A Montana legislator who shall remain nameless (because I don't have his name right in front of me now but who represents to a great extent the general thinking of his party in Helena), has introduced a bill to proclaim global warming a benefit to the state and would order the state to cease all effort to combat it. An in-state scientist has said, in essence, that the legislator is blowing smoke,that scientific studies have basically proved that humans are directly responsible for the current global climate. However, it is true that over the past 2,000 years there have been significant climate changes so that at one stage glaciers spread out again in Europe and in another people were able to live in Greenland and grow crops there for several centuries before the cold returned. What those people who accept that thinking are rejecting are numerous studies reported in scientific journals that point out that the carbon dioxide content of the air is the largest that has been seen in 30,000 years (from ice and ocean coring). In the middle of the 1980s, which the anti climate change people claim to have heard predictions about an upcoming ice age, I remember an article in, I think, Science 86, which predicted the actual changes we have seen in Montana, longer but drier warm periods and warmer winters. And the big question again this year is Are we out of the drought yet?
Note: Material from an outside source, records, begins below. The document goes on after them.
Organism: Paenimyroides marinum. Proteins placed by automatic annotation (unreviewed entries).

Sub-pathway: L-serine from 3-phospho-D-glycerate
Step 2 of 3: phosphoserine transaminase (EC 2.6.1.52). Genes: serC (SAMN02927937_00238, A0A1H6JCF3)
  O-phospho-L-serine + 2-oxoglutarate = 3-phosphooxypyruvate + L-glutamate [RHEA:14329]
  4-(phosphooxy)-L-threonine + 2-oxoglutarate = (R)-3-hydroxy-2-oxo-4-phosphooxybutanoate + L-glutamate [RHEA:16573]

Pathway: L-serine biosynthesis (amino-acid biosynthesis) in Paenimyroides marinum.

The unmentionable legislator cites global warming as having beneficial effects in increase crop growth with the additional carbon dioxide. Yet, it will. But what he doesn't say is that the bulk for the crop growth will go into the body of the plant and not the seeds and roots that are so important for human development. Scientists have made some experiments which indicated that the grain may be more plentiful but the loss of nutrient value will make that a negligible effect and may mean that that there will be even more widespread hunger than already exists in this world. The U.S. has a rather high percentage (for our wealth) of hungry people and Africa is starving in almost all its equatorial areas. But again, the people of Montana, those who have moved into the state within the past 100 years, don't seem to have enough between the ears to realize that their livelihoods may hang on curbing the warming effect. They don't seem to realize that this part of the country was so dry it was virtually uninhabitable before about the 17th Century. That's why the land was empty when the Crows, Cheyenne and Blackfeet were able to move into it.